THOSE SHOCKING SHAKING DAYS (AT/BA, 2016, Selma Doborac)
This April marks the 15th anniversary of the escalation of the Bosnian War, pictures of which might still roam in some of yours heads. Now, the relation between cinema and war has always been a problematic and critical one and one raising seemingly endless questions. But only rarely were these questions really tackled in and through cinema itself. Austrian filmmaker Selma Doborac does just that in her most recent film THOSE SHOCKING SHAKING DAYS, which takes the Bosnian War as a starting point for her cinematic reflections, resulting in an essayistic film that is certainly not easy to watch and one that invokes to discuss.
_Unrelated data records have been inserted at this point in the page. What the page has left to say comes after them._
Clusters of the STRING functional association network
Organism: Streptomyces xanthophaeus

Mostly uncharacterized, incl. Taxis, and Nucleotidyltransferase domain: GCA_000725805_02096, GCA_000725805_02097, GCA_000725805_02587, GCA_000725805_02709, GCA_000725805_04273, GCA_000725805_04487, GCA_000725805_04488, GCA_000725805_04489, GCA_000725805_06764, GCA_000725805_06799, GCA_000725805_07419, GCA_000725805_07479, GCA_000725805_07527, GCA_000725805_07528, GCA_000725805_07736, GCA_000725805_07737
Mixed, incl. Taxis, and Nucleotidyltransferase domain: GCA_000725805_02709, GCA_000725805_06764, GCA_000725805_06799, GCA_000725805_07419, GCA_000725805_07736, GCA_000725805_07737
Mixed, incl. Lipid A metabolic process, and Transglycosylase SLT domain: GCA_000725805_02096, GCA_000725805_02097, GCA_000725805_02587, GCA_000725805_04273, GCA_000725805_07527, GCA_000725805_07528
Mixed, incl. Nucleotide diphosphatase activity, and Bacterial capsule synthesis protein PGA_cap: GCA_000725805_00070, GCA_000725805_00072, GCA_000725805_07424, GCA_000725805_07425, GCA_000725805_07426
Mixed, incl. Conserved hypothetical ATP binding protein, and Protein of unknown function (DUF742): GCA_000725805_00990, GCA_000725805_00991, GCA_000725805_00992, GCA_000725805_00993, GCA_000725805_00994, GCA_000725805_00995, GCA_000725805_03714, GCA_000725805_03715, GCA_000725805_03716, GCA_000725805_03717, GCA_000725805_03718, GCA_000725805_03827, GCA_000725805_03828, GCA_000725805_03829, GCA_000725805_03830, GCA_000725805_04838, GCA_000725805_04839, GCA_000725805_04840, GCA_000725805_04841, GCA_000725805_04842, GCA_000725805_05183, GCA_000725805_05184, GCA_000725805_05185, GCA_000725805_05186, GCA_000725805_05187, GCA_000725805_05188, GCA_000725805_05189, GCA_000725805_05576, GCA_000725805_05578, GCA_000725805_05579, GCA_000725805_05580, GCA_000725805_05581, GCA_000725805_05582, GCA_000725805_05583, GCA_000725805_05584, GCA_000725805_07207, GCA_000725805_07208, GCA_000725805_07209, GCA_000725805_07210, GCA_000725805_07482, GCA_000725805_07483, GCA_000725805_07484, GCA_000725805_07485, GCA_000725805_07486, GCA_000725805_07487
Mixed, incl. Conserved hypothetical ATP binding protein, and Protein of unknown function (DUF742): GCA_000725805_00990, GCA_000725805_00991, GCA_000725805_00992, GCA_000725805_00993, GCA_000725805_00994, GCA_000725805_00995, GCA_000725805_03714, GCA_000725805_03715, GCA_000725805_03716, GCA_000725805_03717, GCA_000725805_03718, GCA_000725805_03827, GCA_000725805_03828, GCA_000725805_03829, GCA_000725805_03830, GCA_000725805_04838, GCA_000725805_04839, GCA_000725805_04840, GCA_000725805_04841, GCA_000725805_04842, GCA_000725805_05576, GCA_000725805_05578, GCA_000725805_05579, GCA_000725805_05580, GCA_000725805_05581, GCA_000725805_05582, GCA_000725805_05583, GCA_000725805_05584, GCA_000725805_07207, GCA_000725805_07208, GCA_000725805_07209, GCA_000725805_07210, GCA_000725805_07482, GCA_000725805_07483, GCA_000725805_07484, GCA_000725805_07485, GCA_000725805_07486, GCA_000725805_07487
Mixed, incl. Conserved hypothetical ATP binding protein, and Protein of unknown function (DUF742): GCA_000725805_03714, GCA_000725805_03715, GCA_000725805_03716, GCA_000725805_03717, GCA_000725805_03718, GCA_000725805_03827, GCA_000725805_03828, GCA_000725805_03829, GCA_000725805_03830, GCA_000725805_04838, GCA_000725805_04839, GCA_000725805_04840, GCA_000725805_04841, GCA_000725805_04842, GCA_000725805_05576, GCA_000725805_05578, GCA_000725805_05579, GCA_000725805_05580, GCA_000725805_05581, GCA_000725805_05582, GCA_000725805_05583, GCA_000725805_05584, GCA_000725805_07207, GCA_000725805_07208, GCA_000725805_07209, GCA_000725805_07210, GCA_000725805_07482, GCA_000725805_07483, GCA_000725805_07484, GCA_000725805_07485, GCA_000725805_07486, GCA_000725805_07487
Mixed, incl. Conserved hypothetical ATP binding protein, and Protein of unknown function (DUF742): GCA_000725805_03714, GCA_000725805_03715, GCA_000725805_03716, GCA_000725805_03717, GCA_000725805_03718, GCA_000725805_03827, GCA_000725805_03828, GCA_000725805_03829, GCA_000725805_03830, GCA_000725805_04838, GCA_000725805_04839, GCA_000725805_04840, GCA_000725805_04841, GCA_000725805_04842, GCA_000725805_05576, GCA_000725805_05578, GCA_000725805_05579, GCA_000725805_05580, GCA_000725805_05581, GCA_000725805_05582, GCA_000725805_05583, GCA_000725805_05584, GCA_000725805_07207, GCA_000725805_07208, GCA_000725805_07209, GCA_000725805_07210
Mixed, incl. Conserved hypothetical ATP binding protein, and Nitrate and nitrite sensing: GCA_000725805_03714, GCA_000725805_03715, GCA_000725805_03716, GCA_000725805_03717, GCA_000725805_03718, GCA_000725805_03827, GCA_000725805_03828, GCA_000725805_03829, GCA_000725805_03830, GCA_000725805_05576, GCA_000725805_05578, GCA_000725805_05579, GCA_000725805_05580, GCA_000725805_05581, GCA_000725805_05582, GCA_000725805_05583, GCA_000725805_05584, GCA_000725805_07207, GCA_000725805_07208, GCA_000725805_07209, GCA_000725805_07210
Mixed, incl. Conserved hypothetical ATP binding protein, and Nitrate and nitrite sensing: GCA_000725805_03827, GCA_000725805_03828, GCA_000725805_03829, GCA_000725805_03830, GCA_000725805_05576, GCA_000725805_05578, GCA_000725805_05579, GCA_000725805_05580, GCA_000725805_05581, GCA_000725805_05582, GCA_000725805_05583, GCA_000725805_05584, GCA_000725805_07207, GCA_000725805_07208, GCA_000725805_07209, GCA_000725805_07210
Mixed, incl. Roadblock/LC7 domain, and Histidine phosphotransfer kinase activity: GCA_000725805_05576, GCA_000725805_05578, GCA_000725805_05579, GCA_000725805_05580, GCA_000725805_05581, GCA_000725805_05582, GCA_000725805_05583, GCA_000725805_05584
Mixed, incl. Nitrate and nitrite sensing, and GTPase regulator activity: GCA_000725805_03714, GCA_000725805_03715, GCA_000725805_03716, GCA_000725805_03717, GCA_000725805_03718
Mixed, incl. GTPase regulator activity, and Protein of unknown function (DUF742): GCA_000725805_04838, GCA_000725805_04839, GCA_000725805_04840, GCA_000725805_04841, GCA_000725805_04842
Mixed, incl. Nitrate and nitrite sensing, and Peptidase inhibitor activity: GCA_000725805_07483, GCA_000725805_07484, GCA_000725805_07485, GCA_000725805_07486, GCA_000725805_07487
Mixed, incl. Histidine phosphotransfer kinase activity, and GTPase regulator activity: GCA_000725805_00990, GCA_000725805_00991, GCA_000725805_00992, GCA_000725805_00993, GCA_000725805_00994
Mixed, incl. GTPase regulator activity, and Protein of unknown function (DUF742): GCA_000725805_05183, GCA_000725805_05184, GCA_000725805_05185, GCA_000725805_05186, GCA_000725805_05187
Mixed, incl. Phosphopantothenate--cysteine ligase activity, and Regulation of secretion: GCA_000725805_00727, GCA_000725805_01643, GCA_000725805_01645, GCA_000725805_03068, GCA_000725805_03900, GCA_000725805_03901, GCA_000725805_03942, GCA_000725805_04255, GCA_000725805_04364, GCA_000725805_04620, GCA_000725805_04694, GCA_000725805_04703, GCA_000725805_06189, GCA_000725805_07617
Mixed, incl. Phosphopantothenate--cysteine ligase activity, and Regulation of secretion: GCA_000725805_01643, GCA_000725805_01645, GCA_000725805_03068, GCA_000725805_04620, GCA_000725805_06189, GCA_000725805_07617
DUF35 OB-fold domain, acyl-CoA-associated, and Lipid oxidation: GCA_000725805_00515, GCA_000725805_00516, GCA_000725805_06532, GCA_000725805_06533, GCA_000725805_06534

Therefore, we’re very happy to have the director Selma Doborac coming to the screening on 09 April, 7pm at Schaubühne Lindenfels for a Q&A and for talking with us about her film.
Read more about THOSE SHOCKING SHAKING DAYS below and over at sixpackfilm.com.
Director Selma Doborac will be present.
THOSE SHOCKING SHAKING DAYS
AT/BA 2016, Doc, D: Selma Doborac, German OV, 88’, DCP
Thematized and considered are the act of failing, ineffabilty, also, and not least, the feeling of being overchallenged. As a filmmaker and as an addressed audience. However, Selma Doborac never reconciles herself in her essay film THOSE SHOCKING SHAKING DAYS. Long and static pictures of abandoned houses rest in square format without leaving anything too much at peace here. Language overgrows the picture like branches, bushes and grasses that once inhabited buildings. Textual inserts fray out, undermine the visual information presented and encode themselves into their structure like the plants into the houses’ facades. In doing so, however, these sprawling sentential formal landscapes of challenging questions do not overlay but lay open: a method, a complexity, a discomfort, a necessity. This cinematic approach to the Bosnian war and to war in general is among other things about “trying to sing the praise of a mutilated world”, like Doborac describes it once referring to a poem of Adam Zagajewski. It is an approach conscious of the confines of both visualization and verbalization, that still does not beat about the bush, being weary of merely stating things, of pure observer status, and which instead brings up many painful topics. A self-reflexive, sharp-witted philosophizing, “a film with bruises” (Jean-Pierre Rehm). Committed to individual fate. Dedicated to the universal.